(DATASET EXTRACT Opens)

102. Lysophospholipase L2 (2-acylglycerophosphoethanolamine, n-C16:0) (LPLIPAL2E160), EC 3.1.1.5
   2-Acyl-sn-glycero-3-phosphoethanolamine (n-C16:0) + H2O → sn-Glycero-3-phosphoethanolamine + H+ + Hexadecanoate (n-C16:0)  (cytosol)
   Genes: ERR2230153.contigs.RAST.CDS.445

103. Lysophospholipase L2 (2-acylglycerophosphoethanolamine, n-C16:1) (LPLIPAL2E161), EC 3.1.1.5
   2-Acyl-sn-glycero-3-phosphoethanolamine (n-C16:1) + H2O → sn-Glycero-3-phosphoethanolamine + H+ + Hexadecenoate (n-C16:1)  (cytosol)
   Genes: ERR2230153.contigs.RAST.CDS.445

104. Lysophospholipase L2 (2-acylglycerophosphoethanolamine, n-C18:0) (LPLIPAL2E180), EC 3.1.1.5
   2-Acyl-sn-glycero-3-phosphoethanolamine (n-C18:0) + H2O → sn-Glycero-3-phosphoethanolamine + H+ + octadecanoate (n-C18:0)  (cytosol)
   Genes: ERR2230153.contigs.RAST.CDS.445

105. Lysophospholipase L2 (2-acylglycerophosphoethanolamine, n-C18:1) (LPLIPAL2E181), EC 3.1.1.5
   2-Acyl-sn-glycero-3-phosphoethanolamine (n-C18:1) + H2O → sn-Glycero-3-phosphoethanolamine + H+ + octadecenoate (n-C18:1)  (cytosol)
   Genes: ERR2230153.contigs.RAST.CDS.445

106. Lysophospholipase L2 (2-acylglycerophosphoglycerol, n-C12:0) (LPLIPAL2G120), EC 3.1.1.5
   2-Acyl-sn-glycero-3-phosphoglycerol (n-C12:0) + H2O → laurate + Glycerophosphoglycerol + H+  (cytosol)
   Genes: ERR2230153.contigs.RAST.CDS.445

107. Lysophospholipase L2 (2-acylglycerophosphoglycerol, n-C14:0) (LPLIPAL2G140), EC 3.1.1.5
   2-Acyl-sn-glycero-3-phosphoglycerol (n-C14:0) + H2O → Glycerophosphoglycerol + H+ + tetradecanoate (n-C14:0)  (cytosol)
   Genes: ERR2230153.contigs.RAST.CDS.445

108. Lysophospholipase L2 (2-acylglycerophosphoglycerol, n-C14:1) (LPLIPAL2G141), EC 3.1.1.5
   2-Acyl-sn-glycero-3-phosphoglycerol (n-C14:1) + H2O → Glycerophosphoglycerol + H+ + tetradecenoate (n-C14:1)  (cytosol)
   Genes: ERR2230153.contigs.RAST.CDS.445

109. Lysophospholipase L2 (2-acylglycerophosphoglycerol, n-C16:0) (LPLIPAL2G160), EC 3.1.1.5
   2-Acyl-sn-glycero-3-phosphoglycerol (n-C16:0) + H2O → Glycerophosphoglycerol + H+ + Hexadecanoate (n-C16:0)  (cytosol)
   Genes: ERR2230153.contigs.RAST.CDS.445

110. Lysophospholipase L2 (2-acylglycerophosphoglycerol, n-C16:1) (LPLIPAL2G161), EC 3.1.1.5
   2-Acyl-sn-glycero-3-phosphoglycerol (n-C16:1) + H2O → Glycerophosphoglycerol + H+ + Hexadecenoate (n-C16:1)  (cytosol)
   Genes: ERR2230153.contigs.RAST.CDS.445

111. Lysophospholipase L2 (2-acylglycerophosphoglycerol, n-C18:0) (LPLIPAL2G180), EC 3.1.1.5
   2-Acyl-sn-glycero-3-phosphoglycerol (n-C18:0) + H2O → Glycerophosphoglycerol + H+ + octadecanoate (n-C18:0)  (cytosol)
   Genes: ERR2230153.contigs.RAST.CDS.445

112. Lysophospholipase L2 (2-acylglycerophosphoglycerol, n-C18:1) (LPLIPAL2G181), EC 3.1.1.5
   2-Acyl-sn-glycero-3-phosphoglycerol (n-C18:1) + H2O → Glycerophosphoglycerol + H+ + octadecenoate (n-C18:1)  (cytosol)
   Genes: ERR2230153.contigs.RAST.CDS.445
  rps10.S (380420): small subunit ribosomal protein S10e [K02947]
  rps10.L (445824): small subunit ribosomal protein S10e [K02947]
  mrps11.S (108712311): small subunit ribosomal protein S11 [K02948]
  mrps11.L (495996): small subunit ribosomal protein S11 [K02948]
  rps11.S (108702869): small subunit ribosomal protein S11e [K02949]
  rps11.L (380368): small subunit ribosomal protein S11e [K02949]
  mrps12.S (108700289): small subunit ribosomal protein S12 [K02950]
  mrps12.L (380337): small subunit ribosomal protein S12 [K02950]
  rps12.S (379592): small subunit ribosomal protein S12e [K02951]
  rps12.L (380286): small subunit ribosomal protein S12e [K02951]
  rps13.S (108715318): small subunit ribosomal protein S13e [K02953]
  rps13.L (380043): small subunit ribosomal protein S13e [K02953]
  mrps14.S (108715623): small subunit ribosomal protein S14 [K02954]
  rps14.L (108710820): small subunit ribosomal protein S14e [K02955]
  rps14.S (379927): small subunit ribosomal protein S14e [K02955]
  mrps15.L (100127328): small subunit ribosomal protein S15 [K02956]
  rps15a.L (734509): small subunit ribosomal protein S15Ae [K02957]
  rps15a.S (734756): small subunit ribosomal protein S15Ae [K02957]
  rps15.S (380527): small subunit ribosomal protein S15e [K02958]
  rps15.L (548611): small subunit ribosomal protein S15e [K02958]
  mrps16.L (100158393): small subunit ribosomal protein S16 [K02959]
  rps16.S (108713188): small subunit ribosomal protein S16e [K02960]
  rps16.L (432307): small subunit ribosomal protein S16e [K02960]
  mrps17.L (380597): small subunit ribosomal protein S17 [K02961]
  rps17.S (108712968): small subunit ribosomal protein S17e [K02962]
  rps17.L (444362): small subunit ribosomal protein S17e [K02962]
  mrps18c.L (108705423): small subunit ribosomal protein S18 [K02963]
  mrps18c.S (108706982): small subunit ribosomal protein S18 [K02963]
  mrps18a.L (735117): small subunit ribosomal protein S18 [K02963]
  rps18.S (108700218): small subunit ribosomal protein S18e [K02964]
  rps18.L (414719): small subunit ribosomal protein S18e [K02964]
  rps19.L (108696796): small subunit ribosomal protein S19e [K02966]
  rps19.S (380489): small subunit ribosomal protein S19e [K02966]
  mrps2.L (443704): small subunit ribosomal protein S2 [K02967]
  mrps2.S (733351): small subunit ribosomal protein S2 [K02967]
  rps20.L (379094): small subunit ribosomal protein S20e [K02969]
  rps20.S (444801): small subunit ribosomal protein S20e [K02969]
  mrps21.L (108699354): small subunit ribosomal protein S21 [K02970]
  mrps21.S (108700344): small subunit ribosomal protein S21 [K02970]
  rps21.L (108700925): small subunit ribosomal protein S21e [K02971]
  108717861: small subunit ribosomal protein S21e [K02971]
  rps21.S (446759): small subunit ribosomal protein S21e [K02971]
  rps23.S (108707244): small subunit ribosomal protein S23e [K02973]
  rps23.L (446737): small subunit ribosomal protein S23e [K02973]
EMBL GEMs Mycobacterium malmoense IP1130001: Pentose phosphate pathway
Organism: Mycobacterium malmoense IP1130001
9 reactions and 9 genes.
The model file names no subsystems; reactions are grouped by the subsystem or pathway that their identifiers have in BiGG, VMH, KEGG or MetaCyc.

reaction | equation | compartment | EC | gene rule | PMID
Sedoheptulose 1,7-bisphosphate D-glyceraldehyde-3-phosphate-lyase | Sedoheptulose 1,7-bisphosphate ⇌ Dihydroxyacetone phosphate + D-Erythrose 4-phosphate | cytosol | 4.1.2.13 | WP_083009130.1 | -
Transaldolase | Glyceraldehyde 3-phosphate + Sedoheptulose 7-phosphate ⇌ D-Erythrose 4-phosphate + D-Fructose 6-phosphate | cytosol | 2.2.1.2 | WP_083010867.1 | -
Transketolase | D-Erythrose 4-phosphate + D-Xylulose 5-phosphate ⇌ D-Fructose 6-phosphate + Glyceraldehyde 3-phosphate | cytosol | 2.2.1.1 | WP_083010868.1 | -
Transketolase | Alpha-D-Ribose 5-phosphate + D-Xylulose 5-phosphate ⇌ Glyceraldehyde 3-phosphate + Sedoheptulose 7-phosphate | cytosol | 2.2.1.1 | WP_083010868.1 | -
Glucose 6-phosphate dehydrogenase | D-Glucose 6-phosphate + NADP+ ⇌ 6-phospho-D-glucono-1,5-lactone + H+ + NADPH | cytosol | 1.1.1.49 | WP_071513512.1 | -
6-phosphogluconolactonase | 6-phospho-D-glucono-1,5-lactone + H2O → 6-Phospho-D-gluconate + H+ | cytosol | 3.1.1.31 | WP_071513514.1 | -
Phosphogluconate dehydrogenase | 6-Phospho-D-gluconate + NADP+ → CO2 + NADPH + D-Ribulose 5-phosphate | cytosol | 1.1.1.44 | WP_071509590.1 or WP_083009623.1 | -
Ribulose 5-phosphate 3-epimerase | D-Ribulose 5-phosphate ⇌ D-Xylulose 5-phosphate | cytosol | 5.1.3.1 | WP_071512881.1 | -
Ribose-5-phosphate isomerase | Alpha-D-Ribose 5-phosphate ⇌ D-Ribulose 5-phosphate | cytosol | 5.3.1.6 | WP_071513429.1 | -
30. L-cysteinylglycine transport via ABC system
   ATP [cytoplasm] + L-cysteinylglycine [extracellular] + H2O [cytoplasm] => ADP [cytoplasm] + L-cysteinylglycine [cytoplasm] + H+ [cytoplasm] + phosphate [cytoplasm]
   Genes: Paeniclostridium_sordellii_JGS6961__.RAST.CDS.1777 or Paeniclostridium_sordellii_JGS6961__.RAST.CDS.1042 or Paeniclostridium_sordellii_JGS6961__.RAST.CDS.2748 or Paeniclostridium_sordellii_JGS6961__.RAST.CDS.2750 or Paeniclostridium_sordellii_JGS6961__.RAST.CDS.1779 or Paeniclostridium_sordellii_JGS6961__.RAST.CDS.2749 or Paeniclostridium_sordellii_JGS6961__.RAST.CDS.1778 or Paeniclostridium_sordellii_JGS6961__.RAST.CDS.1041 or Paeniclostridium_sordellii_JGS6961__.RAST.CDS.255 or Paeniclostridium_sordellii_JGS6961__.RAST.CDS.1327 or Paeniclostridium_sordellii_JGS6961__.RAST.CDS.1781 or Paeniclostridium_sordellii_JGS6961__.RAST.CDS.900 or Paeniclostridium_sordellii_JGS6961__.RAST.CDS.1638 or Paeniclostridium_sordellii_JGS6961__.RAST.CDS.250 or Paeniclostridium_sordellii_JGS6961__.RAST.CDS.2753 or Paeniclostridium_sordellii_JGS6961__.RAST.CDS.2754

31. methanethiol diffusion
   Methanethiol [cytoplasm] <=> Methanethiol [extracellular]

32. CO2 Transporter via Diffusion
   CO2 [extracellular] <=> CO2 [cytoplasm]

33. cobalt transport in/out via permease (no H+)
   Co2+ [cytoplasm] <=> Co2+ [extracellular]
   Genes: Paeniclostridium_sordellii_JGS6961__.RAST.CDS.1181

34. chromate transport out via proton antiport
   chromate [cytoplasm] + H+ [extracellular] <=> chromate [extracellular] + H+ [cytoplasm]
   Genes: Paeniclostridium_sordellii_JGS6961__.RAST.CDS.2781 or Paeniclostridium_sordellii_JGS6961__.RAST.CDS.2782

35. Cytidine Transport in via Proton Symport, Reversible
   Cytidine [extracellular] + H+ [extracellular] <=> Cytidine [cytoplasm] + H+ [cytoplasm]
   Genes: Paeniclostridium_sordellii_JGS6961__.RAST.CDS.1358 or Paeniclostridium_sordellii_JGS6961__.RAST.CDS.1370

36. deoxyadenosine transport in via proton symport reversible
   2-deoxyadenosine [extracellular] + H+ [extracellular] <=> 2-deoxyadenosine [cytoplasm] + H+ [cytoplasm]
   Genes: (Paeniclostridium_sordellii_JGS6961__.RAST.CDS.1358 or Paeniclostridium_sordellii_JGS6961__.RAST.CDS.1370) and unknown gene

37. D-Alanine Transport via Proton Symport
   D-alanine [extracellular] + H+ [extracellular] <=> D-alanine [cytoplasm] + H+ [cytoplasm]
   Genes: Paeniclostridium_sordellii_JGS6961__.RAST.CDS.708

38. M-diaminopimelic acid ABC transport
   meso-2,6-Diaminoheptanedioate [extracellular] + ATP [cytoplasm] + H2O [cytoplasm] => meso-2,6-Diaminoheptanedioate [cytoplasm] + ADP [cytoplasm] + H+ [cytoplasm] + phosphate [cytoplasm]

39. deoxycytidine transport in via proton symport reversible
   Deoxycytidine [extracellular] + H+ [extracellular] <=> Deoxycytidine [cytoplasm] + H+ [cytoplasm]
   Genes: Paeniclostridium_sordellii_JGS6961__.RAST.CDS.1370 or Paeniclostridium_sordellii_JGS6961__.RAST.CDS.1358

(DATASET EXTRACT Closes)

PROBLEM REQUIREMENTS
There is a run of lines above from the one with "rps18.S (108700218): small" to the one with "mrps2.S (733351): small"; print exactly that run, both ends included, and nothing else.

RESPONSE TO THE EXERCISE
  rps18.S (108700218): small subunit ribosomal protein S18e [K02964]
  rps18.L (414719): small subunit ribosomal protein S18e [K02964]
  rps19.L (108696796): small subunit ribosomal protein S19e [K02966]
  rps19.S (380489): small subunit ribosomal protein S19e [K02966]
  mrps2.L (443704): small subunit ribosomal protein S2 [K02967]
  mrps2.S (733351): small subunit ribosomal protein S2 [K02967]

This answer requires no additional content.